DATA PROVIDED >>
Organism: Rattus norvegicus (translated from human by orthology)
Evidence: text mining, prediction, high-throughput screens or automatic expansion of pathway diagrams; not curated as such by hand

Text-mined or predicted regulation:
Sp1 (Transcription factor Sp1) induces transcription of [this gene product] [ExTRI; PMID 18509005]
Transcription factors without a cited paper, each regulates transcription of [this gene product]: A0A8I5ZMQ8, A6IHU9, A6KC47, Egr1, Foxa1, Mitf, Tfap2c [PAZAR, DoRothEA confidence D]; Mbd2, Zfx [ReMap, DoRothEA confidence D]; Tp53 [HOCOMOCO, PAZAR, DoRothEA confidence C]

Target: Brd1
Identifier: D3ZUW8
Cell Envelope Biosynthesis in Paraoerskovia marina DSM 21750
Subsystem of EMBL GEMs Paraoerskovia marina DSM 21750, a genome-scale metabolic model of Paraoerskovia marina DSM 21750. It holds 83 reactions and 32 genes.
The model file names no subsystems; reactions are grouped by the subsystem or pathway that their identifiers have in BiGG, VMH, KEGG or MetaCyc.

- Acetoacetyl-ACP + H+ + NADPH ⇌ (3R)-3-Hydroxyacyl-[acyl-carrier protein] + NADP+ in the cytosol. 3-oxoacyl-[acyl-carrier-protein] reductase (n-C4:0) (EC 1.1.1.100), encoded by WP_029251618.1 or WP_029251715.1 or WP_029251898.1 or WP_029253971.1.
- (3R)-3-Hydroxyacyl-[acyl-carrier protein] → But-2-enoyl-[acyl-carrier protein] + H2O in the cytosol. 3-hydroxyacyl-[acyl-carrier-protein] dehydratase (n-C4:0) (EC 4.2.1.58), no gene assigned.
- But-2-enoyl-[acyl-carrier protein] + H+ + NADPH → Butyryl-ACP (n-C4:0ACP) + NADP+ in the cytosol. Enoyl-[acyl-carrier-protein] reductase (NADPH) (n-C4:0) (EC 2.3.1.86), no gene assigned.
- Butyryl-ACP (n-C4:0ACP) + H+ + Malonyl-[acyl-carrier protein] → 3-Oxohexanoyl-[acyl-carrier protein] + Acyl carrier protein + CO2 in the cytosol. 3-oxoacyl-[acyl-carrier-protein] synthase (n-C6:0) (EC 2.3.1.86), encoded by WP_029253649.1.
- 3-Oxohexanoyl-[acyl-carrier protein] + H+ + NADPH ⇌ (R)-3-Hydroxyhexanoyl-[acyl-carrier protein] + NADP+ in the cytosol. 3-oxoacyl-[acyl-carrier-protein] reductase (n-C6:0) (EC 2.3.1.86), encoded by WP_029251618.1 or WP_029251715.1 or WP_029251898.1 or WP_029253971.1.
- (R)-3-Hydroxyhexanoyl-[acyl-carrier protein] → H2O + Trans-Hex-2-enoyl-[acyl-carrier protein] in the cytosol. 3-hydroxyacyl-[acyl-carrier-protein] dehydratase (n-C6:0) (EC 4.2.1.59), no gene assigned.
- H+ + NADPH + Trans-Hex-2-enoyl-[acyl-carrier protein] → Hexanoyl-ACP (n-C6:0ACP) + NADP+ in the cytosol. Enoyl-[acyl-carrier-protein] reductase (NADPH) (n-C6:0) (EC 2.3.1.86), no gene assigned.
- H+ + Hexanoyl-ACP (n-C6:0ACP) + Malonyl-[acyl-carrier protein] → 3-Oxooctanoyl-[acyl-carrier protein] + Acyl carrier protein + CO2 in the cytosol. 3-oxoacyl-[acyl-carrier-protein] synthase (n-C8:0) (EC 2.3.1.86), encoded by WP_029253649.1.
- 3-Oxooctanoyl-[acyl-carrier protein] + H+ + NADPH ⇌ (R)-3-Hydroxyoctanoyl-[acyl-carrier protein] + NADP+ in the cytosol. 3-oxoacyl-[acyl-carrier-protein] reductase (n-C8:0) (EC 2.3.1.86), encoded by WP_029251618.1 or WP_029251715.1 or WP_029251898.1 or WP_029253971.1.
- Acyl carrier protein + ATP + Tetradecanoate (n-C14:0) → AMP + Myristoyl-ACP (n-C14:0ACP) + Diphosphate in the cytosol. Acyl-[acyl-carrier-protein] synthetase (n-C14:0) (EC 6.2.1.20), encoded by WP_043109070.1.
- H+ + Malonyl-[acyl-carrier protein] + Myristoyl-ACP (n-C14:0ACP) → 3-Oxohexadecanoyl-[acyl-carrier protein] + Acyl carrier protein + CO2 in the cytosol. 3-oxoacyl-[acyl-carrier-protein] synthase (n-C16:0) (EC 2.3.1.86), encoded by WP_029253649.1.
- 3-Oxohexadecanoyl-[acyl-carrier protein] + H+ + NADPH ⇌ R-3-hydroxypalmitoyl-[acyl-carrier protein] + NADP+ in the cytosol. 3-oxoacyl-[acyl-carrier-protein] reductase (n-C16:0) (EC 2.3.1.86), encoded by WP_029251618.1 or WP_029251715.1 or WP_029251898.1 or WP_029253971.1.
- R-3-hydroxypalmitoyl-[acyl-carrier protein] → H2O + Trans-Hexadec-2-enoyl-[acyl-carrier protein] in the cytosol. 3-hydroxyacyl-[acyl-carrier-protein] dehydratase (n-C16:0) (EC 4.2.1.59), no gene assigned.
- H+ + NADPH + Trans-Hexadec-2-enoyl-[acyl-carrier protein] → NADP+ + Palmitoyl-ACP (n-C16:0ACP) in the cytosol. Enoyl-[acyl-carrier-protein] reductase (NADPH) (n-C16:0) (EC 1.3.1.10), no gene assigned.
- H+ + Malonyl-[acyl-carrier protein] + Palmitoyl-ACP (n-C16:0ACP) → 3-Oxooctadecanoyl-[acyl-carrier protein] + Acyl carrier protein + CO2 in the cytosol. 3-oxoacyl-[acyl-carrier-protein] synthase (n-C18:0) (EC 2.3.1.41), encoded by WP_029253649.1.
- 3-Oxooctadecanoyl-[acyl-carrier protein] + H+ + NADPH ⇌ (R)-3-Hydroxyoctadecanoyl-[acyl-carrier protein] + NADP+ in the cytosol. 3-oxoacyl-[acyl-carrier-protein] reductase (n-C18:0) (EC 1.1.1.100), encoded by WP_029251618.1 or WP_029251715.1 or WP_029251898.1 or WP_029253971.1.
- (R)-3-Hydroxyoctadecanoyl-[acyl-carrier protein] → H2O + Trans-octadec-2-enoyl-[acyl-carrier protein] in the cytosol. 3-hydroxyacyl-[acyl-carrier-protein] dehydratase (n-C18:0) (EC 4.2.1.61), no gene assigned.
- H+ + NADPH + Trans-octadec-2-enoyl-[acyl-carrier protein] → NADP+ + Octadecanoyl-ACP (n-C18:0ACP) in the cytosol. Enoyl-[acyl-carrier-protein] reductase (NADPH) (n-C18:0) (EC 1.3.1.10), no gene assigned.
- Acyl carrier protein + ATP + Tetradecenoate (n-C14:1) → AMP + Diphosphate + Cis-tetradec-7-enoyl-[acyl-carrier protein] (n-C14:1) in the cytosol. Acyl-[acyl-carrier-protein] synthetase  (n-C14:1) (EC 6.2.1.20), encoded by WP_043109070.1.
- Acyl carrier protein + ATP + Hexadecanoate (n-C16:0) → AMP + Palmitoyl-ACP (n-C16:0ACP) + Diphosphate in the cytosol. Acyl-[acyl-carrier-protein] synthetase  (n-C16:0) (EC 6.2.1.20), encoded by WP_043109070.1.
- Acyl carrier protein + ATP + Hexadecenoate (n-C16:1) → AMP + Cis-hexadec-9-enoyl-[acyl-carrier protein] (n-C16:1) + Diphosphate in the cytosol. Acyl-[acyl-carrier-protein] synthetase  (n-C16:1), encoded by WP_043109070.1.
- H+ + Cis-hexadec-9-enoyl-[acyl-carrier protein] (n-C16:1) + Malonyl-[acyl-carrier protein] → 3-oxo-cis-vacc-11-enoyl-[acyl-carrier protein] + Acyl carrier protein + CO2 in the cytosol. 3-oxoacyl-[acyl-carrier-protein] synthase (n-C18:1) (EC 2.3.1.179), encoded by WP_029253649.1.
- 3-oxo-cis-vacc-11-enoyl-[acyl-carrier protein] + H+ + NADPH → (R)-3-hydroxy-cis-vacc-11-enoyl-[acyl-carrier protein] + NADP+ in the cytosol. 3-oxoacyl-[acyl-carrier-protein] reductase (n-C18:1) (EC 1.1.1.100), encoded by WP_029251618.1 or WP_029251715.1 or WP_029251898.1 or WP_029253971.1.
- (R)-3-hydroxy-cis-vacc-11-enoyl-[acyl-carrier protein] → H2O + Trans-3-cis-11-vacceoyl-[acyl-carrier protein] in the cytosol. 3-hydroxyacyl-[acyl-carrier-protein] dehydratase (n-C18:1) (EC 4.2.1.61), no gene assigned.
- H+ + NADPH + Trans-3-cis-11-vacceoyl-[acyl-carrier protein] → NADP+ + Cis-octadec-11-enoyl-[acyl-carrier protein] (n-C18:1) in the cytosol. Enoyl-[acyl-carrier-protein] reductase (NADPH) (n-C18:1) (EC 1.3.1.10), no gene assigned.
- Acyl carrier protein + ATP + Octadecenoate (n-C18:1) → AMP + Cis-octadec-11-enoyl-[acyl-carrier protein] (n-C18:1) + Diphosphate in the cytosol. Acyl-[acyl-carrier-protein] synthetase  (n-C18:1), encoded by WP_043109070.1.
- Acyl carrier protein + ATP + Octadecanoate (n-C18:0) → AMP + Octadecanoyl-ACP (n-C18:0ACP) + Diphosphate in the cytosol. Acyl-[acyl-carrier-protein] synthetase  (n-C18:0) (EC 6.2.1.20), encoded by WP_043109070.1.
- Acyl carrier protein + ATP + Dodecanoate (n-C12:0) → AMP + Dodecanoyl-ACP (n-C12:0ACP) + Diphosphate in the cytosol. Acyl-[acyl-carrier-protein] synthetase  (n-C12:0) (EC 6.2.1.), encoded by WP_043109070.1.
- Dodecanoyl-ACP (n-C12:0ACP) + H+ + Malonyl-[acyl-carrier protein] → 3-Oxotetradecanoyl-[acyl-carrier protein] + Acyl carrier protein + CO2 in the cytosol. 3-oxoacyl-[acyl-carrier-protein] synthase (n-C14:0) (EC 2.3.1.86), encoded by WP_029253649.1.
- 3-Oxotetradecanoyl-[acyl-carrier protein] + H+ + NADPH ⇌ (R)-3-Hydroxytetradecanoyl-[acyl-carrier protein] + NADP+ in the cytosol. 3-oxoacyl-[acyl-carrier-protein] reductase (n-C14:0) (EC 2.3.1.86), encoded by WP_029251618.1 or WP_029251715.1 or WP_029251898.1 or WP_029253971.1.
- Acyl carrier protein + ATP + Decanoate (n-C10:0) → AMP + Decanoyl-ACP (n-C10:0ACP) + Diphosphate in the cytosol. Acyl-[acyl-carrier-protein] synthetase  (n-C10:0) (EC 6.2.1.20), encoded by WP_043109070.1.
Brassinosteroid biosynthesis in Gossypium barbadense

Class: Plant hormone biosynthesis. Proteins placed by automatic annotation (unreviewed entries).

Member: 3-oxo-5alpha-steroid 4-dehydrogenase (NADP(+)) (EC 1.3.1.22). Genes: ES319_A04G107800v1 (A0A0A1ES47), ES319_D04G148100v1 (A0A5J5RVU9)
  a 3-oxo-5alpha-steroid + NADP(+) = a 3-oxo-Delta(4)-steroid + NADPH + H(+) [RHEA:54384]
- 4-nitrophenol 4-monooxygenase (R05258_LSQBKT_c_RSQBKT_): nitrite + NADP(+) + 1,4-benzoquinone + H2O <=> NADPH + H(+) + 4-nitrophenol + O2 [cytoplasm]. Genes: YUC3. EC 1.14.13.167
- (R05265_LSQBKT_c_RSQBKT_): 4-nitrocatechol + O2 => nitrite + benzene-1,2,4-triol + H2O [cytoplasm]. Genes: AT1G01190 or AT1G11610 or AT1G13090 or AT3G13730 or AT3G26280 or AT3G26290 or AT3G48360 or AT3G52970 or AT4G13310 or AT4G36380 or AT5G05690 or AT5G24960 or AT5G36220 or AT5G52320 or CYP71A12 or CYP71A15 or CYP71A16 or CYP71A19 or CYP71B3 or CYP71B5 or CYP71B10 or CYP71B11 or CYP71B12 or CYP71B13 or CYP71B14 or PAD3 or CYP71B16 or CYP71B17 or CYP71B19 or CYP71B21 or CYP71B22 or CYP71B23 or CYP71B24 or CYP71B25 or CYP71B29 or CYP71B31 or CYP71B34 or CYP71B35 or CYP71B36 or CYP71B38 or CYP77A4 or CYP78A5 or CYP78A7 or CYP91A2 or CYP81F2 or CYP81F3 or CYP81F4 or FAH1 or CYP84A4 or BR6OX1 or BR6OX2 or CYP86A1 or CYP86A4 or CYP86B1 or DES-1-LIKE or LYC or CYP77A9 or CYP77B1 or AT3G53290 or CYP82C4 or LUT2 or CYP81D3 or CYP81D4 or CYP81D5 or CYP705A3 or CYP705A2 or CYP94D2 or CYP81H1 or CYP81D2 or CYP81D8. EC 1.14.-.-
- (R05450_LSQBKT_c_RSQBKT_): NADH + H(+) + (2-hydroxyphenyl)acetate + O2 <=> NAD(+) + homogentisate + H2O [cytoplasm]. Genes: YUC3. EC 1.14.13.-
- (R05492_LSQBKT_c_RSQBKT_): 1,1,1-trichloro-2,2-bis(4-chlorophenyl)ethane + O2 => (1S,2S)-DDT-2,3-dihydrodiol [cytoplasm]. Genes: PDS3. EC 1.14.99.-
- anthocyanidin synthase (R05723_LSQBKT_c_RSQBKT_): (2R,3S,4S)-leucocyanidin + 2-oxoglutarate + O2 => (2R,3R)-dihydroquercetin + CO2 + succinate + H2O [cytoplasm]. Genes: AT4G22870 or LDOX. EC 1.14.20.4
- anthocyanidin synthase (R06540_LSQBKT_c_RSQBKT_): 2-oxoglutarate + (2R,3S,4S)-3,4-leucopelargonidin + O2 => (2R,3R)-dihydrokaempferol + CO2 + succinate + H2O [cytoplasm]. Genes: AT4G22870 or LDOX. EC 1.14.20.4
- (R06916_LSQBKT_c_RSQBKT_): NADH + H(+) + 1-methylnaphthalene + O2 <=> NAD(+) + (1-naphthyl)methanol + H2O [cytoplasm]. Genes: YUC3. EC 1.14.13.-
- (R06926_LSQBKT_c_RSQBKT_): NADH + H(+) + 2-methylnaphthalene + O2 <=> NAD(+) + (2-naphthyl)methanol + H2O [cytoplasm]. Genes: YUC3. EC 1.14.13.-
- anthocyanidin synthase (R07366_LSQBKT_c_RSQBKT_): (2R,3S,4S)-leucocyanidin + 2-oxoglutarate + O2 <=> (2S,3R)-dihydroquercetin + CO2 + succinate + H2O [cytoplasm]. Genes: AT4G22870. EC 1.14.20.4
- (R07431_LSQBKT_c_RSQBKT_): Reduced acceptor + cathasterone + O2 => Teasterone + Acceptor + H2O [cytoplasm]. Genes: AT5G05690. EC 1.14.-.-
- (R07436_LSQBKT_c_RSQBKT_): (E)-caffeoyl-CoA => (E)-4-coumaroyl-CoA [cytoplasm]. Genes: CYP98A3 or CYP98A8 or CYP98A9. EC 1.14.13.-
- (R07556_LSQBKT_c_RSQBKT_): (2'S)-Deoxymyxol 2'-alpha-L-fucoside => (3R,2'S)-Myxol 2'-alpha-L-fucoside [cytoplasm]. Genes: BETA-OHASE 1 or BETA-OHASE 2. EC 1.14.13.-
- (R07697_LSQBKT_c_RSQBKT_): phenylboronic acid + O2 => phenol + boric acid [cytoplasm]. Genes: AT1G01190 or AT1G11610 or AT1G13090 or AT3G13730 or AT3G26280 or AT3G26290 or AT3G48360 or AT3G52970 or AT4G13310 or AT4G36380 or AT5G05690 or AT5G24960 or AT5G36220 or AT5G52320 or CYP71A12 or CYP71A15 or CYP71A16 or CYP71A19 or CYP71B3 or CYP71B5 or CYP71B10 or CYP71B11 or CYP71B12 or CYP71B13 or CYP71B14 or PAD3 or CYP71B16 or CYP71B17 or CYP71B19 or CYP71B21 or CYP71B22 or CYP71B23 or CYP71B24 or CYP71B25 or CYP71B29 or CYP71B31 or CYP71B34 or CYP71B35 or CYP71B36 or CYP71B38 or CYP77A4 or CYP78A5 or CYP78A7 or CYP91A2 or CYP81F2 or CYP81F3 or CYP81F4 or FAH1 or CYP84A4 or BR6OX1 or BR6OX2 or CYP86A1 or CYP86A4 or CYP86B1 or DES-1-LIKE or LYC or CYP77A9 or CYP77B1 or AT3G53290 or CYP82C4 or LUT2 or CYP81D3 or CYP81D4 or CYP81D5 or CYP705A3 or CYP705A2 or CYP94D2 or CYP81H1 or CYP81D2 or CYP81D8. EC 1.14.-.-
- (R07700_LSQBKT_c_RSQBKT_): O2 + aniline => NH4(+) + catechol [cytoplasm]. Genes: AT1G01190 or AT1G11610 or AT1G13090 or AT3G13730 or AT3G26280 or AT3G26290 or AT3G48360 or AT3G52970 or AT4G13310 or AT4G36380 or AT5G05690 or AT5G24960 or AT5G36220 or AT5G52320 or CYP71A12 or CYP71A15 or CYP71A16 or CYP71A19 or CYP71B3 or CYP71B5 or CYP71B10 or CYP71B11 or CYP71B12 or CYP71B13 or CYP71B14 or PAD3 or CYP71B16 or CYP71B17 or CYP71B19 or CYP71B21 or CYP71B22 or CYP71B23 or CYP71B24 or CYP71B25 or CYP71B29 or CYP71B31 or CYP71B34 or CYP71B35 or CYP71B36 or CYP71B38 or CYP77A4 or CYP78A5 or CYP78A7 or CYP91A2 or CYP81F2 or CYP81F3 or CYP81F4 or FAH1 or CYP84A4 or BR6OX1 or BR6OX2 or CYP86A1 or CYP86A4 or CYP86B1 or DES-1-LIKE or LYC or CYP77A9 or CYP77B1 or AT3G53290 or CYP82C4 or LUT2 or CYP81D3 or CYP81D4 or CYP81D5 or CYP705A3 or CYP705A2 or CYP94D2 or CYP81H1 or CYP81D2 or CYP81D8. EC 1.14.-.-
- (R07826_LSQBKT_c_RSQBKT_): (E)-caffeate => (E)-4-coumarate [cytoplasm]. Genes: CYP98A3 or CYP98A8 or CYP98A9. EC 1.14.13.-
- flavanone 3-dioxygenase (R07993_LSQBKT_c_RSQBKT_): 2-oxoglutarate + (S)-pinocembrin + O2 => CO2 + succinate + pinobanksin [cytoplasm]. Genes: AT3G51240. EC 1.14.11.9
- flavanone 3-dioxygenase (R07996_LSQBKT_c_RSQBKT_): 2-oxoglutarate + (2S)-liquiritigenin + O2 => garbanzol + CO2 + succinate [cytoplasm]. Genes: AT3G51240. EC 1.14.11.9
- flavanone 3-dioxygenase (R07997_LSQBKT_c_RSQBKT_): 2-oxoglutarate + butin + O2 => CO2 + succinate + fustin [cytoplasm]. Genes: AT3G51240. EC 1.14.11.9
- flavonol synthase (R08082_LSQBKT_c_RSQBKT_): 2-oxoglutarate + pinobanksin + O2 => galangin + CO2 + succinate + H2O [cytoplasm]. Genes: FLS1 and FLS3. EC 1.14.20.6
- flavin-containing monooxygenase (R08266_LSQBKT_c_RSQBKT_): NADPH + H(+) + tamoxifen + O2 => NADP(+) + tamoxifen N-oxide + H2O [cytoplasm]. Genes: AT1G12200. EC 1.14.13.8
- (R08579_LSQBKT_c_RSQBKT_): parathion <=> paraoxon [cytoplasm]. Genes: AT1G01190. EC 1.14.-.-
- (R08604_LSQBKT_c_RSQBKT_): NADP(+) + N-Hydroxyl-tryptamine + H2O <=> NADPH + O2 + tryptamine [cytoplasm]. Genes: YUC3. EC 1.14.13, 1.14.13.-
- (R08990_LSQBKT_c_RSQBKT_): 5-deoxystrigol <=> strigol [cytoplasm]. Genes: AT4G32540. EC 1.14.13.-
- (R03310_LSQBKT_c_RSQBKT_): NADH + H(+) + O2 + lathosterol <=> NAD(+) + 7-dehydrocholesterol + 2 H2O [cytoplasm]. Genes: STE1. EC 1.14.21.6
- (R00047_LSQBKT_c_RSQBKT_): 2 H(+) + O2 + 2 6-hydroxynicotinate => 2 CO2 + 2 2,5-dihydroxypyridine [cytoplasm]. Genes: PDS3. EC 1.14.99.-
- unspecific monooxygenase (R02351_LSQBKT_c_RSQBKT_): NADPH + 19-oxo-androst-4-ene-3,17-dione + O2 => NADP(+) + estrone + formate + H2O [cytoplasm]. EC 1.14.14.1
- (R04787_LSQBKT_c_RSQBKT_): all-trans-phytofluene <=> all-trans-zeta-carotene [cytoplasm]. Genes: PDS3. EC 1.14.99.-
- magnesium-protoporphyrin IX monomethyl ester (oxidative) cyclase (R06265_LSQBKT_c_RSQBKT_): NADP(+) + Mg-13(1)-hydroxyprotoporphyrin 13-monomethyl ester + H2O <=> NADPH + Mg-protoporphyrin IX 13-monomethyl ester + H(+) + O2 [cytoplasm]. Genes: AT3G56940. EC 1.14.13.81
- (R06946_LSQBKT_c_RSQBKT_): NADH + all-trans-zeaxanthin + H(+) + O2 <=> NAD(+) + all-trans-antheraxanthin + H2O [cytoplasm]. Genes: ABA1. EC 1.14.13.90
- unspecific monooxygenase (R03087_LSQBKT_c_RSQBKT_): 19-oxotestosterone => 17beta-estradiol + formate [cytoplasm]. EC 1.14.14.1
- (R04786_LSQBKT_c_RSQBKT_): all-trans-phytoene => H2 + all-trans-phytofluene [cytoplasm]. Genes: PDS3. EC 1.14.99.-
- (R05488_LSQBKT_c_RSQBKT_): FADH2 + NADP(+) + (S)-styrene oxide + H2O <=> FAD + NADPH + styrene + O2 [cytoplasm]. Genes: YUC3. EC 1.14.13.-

EXERCISE GOAL >> Return, from the entries, each line that holds "Oxotetradecanoyl".

RESULT OF THIS EXERCISE >>
- Dodecanoyl-ACP (n-C12:0ACP) + H+ + Malonyl-[acyl-carrier protein] → 3-Oxotetradecanoyl-[acyl-carrier protein] + Acyl carrier protein + CO2 in the cytosol. 3-oxoacyl-[acyl-carrier-protein] synthase (n-C14:0) (EC 2.3.1.86), encoded by WP_029253649.1.
- 3-Oxotetradecanoyl-[acyl-carrier protein] + H+ + NADPH ⇌ (R)-3-Hydroxytetradecanoyl-[acyl-carrier protein] + NADP+ in the cytosol. 3-oxoacyl-[acyl-carrier-protein] reductase (n-C14:0) (EC 2.3.1.86), encoded by WP_029251618.1 or WP_029251715.1 or WP_029251898.1 or WP_029253971.1.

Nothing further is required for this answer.